Glycolysis / Gluconeogenesis - Clostridium kluyveri NBRC 12016
KEGG pathway ckr00010
Organism: Clostridium kluyveri NBRC 12016 (Prokaryotes > Bacteria > Clostridia > Clostridium)
Class: Metabolism > Carbohydrate metabolism

Glycolysis is the process of converting glucose into pyruvate and generating small amounts of ATP (energy) and NADH (reducing power). It is a central pathway that produces important precursor metabolites: six-carbon compounds of glucose-6P and fructose-6P and three-carbon compounds of glycerone-P, glyceraldehyde-3P, glycerate-3P, phosphoenolpyruvate, and pyruvate. Acetyl-CoA, another important precursor metabolite, is produced by oxidative decarboxylation of pyruvate. When the enzyme genes of this pathway are examined in completely sequenced genomes, the reaction steps of three-carbon compounds from glycerone-P to pyruvate form a conserved core module, which is found in almost all organisms and which sometimes contains operon structures in bacterial genomes. Gluconeogenesis is a synthesis pathway of glucose from noncarbohydrate precursors. It is essentially a reversal of glycolysis with minor variations of alternative paths.

Glycolysis (Embden-Meyerhof pathway), glucose => pyruvate (module M00001, complete in this genome):
(1) alpha-D-Glucose => alpha-D-Glucose 6-phosphate. ATP + alpha-D-Glucose <=> ADP + alpha-D-Glucose 6-phosphate (R01786, EC 2.7.1.2). Catalysed by glucokinase: CKR_1485.
(2) alpha-D-Glucose 6-phosphate <=> D-Fructose 6-phosphate (R13199, EC 5.3.1.9). Catalysed by glucose-6-phosphate isomerase: CKR_3079.
(3) D-Fructose 6-phosphate => D-Fructose 1,6-bisphosphate. ATP + D-Fructose 6-phosphate <=> ADP + D-Fructose 1,6-bisphosphate (R00756, EC 2.7.1.11). Catalysed by 6-phosphofructokinase 1: CKR_3138.
(4) D-Fructose 1,6-bisphosphate <=> Glycerone phosphate + D-Glyceraldehyde 3-phosphate (R01068, EC 4.1.2.13). Catalysed by fructose-bisphosphate aldolase, class II: CKR_3178.
(5) Glycerone phosphate <=> D-Glyceraldehyde 3-phosphate. D-Glyceraldehyde 3-phosphate <=> Glycerone phosphate (R01015, EC 5.3.1.1). Catalysed by triosephosphate isomerase (TIM): CKR_2987.
(6) D-Glyceraldehyde 3-phosphate <=> 3-Phospho-D-glyceroyl phosphate. D-Glyceraldehyde 3-phosphate + Orthophosphate + NAD+ <=> 3-Phospho-D-glyceroyl phosphate + NADH + H+ (R01061, EC 1.2.1.12, 1.2.1.59). Catalysed by glyceraldehyde 3-phosphate dehydrogenase (phosphorylating): CKR_2989; glyceraldehyde-3-phosphate dehydrogenase (NAD(P)+) (phosphorylating): CKR_1352. Alternatively: D-Glyceraldehyde 3-phosphate + Orthophosphate + NADP+ <=> 3-Phospho-D-glyceroyl phosphate + NADPH + H+ (R01063, EC 1.2.1.59). Catalysed by glyceraldehyde-3-phosphate dehydrogenase (NAD(P)+) (phosphorylating): CKR_1352.
(7) 3-Phospho-D-glyceroyl phosphate <=> 3-Phospho-D-glycerate. ATP + 3-Phospho-D-glycerate <=> ADP + 3-Phospho-D-glyceroyl phosphate (R01512, EC 2.7.2.3). Catalysed by phosphoglycerate kinase: CKR_2988.
(8) 3-Phospho-D-glycerate <=> 2-Phospho-D-glycerate. 2-Phospho-D-glycerate <=> 3-Phospho-D-glycerate (R01518, EC 5.4.2.12). Catalysed by 2,3-bisphosphoglycerate-independent phosphoglycerate mutase: CKR_2986.
(9) 2-Phospho-D-glycerate <=> Phosphoenolpyruvate. 2-Phospho-D-glycerate <=> Phosphoenolpyruvate + H2O (R00658, EC 4.2.1.11). Catalysed by enolase 1/2/3: CKR_2985.
(10) Phosphoenolpyruvate => Pyruvate. ATP + Pyruvate <=> ADP + Phosphoenolpyruvate (R00200, EC 2.7.1.40). Catalysed by pyruvate kinase: CKR_3137.

Gluconeogenesis, oxaloacetate => fructose-6P (module M00003, complete in this genome):
(1) Oxaloacetate => Phosphoenolpyruvate. ATP + Oxaloacetate <=> ADP + Phosphoenolpyruvate + CO2 (R00341, EC 4.1.1.49). Catalysed by phosphoenolpyruvate carboxykinase (ATP): CKR_2394.
(2) Phosphoenolpyruvate <=> 2-Phospho-D-glycerate. Reaction R00658 (CKR_2985), as in step 9 of module M00001.
(3) 2-Phospho-D-glycerate <=> 3-Phospho-D-glycerate. Reaction R01518 (CKR_2986), as in step 8 of module M00001.
(4) 3-Phospho-D-glycerate <=> 3-Phospho-D-glyceroyl phosphate. Reaction R01512 (CKR_2988), as in step 7 of module M00001.
(5) 3-Phospho-D-glyceroyl phosphate <=> D-Glyceraldehyde 3-phosphate. Reaction R01061 (CKR_2989, CKR_1352), as in step 6 of module M00001. Alternatively: Reaction R01063 (CKR_1352), as in step 6 of module M00001.
(6) D-Glyceraldehyde 3-phosphate <=> Glycerone phosphate. Reaction R01015 (CKR_2987), as in step 5 of module M00001.
(7) Glycerone phosphate + D-Glyceraldehyde 3-phosphate <=> D-Fructose 1,6-bisphosphate. Reaction R01068 (CKR_3178), as in step 4 of module M00001.
(8) D-Fructose 1,6-bisphosphate => D-Fructose 6-phosphate. D-Fructose 1,6-bisphosphate + H2O <=> D-Fructose 6-phosphate + Orthophosphate (R00762, EC 3.1.3.11). Catalysed by fructose-1,6-bisphosphatase III: CKR_0716.

Pyruvate oxidation, pyruvate => acetyl-CoA (module M00307, complete in this genome):
(1) Pyruvate + Thiamin diphosphate => 2-(alpha-Hydroxyethyl)thiamine diphosphate. Reaction R00014. No gene of this genome is placed on this step.
(2) 2-(alpha-Hydroxyethyl)thiamine diphosphate + Enzyme N6-(lipoyl)lysine => [Dihydrolipoyllysine-residue acetyltransferase] S-acetyldihydrolipoyllysine + Thiamin diphosphate. Reaction R03270. No gene of this genome is placed on this step.
(3) [Dihydrolipoyllysine-residue acetyltransferase] S-acetyldihydrolipoyllysine <=> Acetyl-CoA + Enzyme N6-(dihydrolipoyl)lysine. Acetyl-CoA + Enzyme N6-(dihydrolipoyl)lysine <=> CoA + [Dihydrolipoyllysine-residue acetyltransferase] S-acetyldihydrolipoyllysine (R02569, EC 2.3.1.12). Catalysed by pyruvate dehydrogenase E2 component (dihydrolipoyllysine-residue acetyltransferase): CKR_1998.
* Alternative to steps 1-3: Pyruvate => Acetyl-CoA. Pyruvate + CoA + NAD+ <=> Acetyl-CoA + CO2 + NADH + H+ (R00209, EC 1.2.1.104). Catalysed by dihydrolipoyl dehydrogenase: CKR_1642, CKR_1997; pyruvate dehydrogenase E2 component (dihydrolipoyllysine-residue acetyltransferase): CKR_1998. Alternatively: 2 Reduced ferredoxin + Acetyl-CoA + CO2 + 2 H+ <=> 2 Oxidized ferredoxin + Pyruvate + CoA (R01196, EC 1.2.7.1). Catalysed by pyruvate ferredoxin oxidoreductase alpha subunit: CKR_2647; pyruvate ferredoxin oxidoreductase beta subunit: CKR_2646; pyruvate ferredoxin oxidoreductase delta subunit: CKR_2648; pyruvate ferredoxin oxidoreductase gamma subunit: CKR_2649; pyruvate-ferredoxin/flavodoxin oxidoreductase: CKR_1877, CKR_2945. Alternatively: Pyruvate + CoA + Oxidized flavodoxin <=> Acetyl-CoA + CO2 + Reduced flavodoxin (R10866, EC 1.2.8.1). Catalysed by pyruvate-ferredoxin/flavodoxin oxidoreductase: CKR_1877, CKR_2945.
(4) Enzyme N6-(dihydrolipoyl)lysine <=> Enzyme N6-(lipoyl)lysine. Enzyme N6-(dihydrolipoyl)lysine + NAD+ <=> Enzyme N6-(lipoyl)lysine + NADH + H+ (R07618, EC 1.8.1.4). Catalysed by dihydrolipoyl dehydrogenase: CKR_1642, CKR_1997.

Further reactions:
* beta-D-Glucose => beta-D-Glucose 6-phosphate. ATP + beta-D-Glucose <=> ADP + beta-D-Glucose 6-phosphate (R01600, EC 2.7.1.2). Catalysed by glucokinase: CKR_1485.
* alpha-D-Glucose 6-phosphate <=> beta-D-Glucose 6-phosphate (R02739, EC 5.3.1.9). Catalysed by glucose-6-phosphate isomerase: CKR_3079.
* alpha-D-Glucose 6-phosphate <=> beta-D-Fructose 6-phosphate (R02740, EC 5.3.1.9). Catalysed by glucose-6-phosphate isomerase: CKR_3079.
* Pyruvate <=> Phosphoenolpyruvate. ATP + Pyruvate + Orthophosphate <=> AMP + Phosphoenolpyruvate + Diphosphate (R00206, EC 2.7.9.1). Catalysed by pyruvate, orthophosphate dikinase: CKR_0833.
* Acetaldehyde <=> Acetate. Acetaldehyde + NAD+ + H2O <=> Acetate + NADH + H+ (R00710, EC 1.2.1.3). Catalysed by aldehyde dehydrogenase (NAD+): CKR_1943.
* (S)-Lactate <=> Pyruvate. (S)-Lactate + NAD+ <=> Pyruvate + NADH + H+ (R00703, EC 1.1.1.27). Catalysed by L-lactate dehydrogenase: CKR_1277.
* Ethanol <=> Acetaldehyde. Ethanol + NAD+ <=> Acetaldehyde + NADH + H+ (R00754, EC 1.1.1.1). Catalysed by acetaldehyde dehydrogenase / alcohol dehydrogenase: CKR_1499, CKR_0980; alcohol dehydrogenase: CKR_0970, CKR_3030, CKR_2631, CKR_2650, CKR_2624.
* D-Glucose 1-phosphate <=> alpha-D-Glucose 6-phosphate (R00959, EC 5.4.2.2). Catalysed by phosphoglucomutase: CKR_2818.
* D-Glucose => alpha-D-Glucose 6-phosphate. Protein N(pi)-phospho-L-histidine + D-Glucose <=> Protein histidine + alpha-D-Glucose 6-phosphate (R02738, EC 2.7.1.199). Catalysed by sugar PTS system EIIA component: CKR_3165.
* Salicin => Salicin 6-phosphate. Protein N(pi)-phospho-L-histidine + Salicin <=> Protein histidine + Salicin 6-phosphate (R04394, EC 2.7.1.-). Catalysed by sugar PTS system EIIA component: CKR_3165.
* Arbutin => Arbutin 6-phosphate. Protein N(pi)-phospho-L-histidine + Arbutin <=> Protein histidine + Arbutin 6-phosphate (R05132, EC 2.7.1.-). Catalysed by sugar PTS system EIIA component: CKR_3165.

Modules complete in this genome:
* Glycolysis, core module involving three-carbon compounds (M00002)
* Gluconeogenesis, oxaloacetate => fructose-6P (M00003)
* Glycolysis (Embden-Meyerhof pathway), glucose => pyruvate (M00001)
* Pyruvate oxidation, pyruvate => acetyl-CoA (M00307)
● ● ●
#### [Work required]
Every line above that includes the word "Clostridium" should be listed.

#### [Solved problem]
Glycolysis / Gluconeogenesis - Clostridium kluyveri NBRC 12016
Organism: Clostridium kluyveri NBRC 12016 (Prokaryotes > Bacteria > Clostridia > Clostridium)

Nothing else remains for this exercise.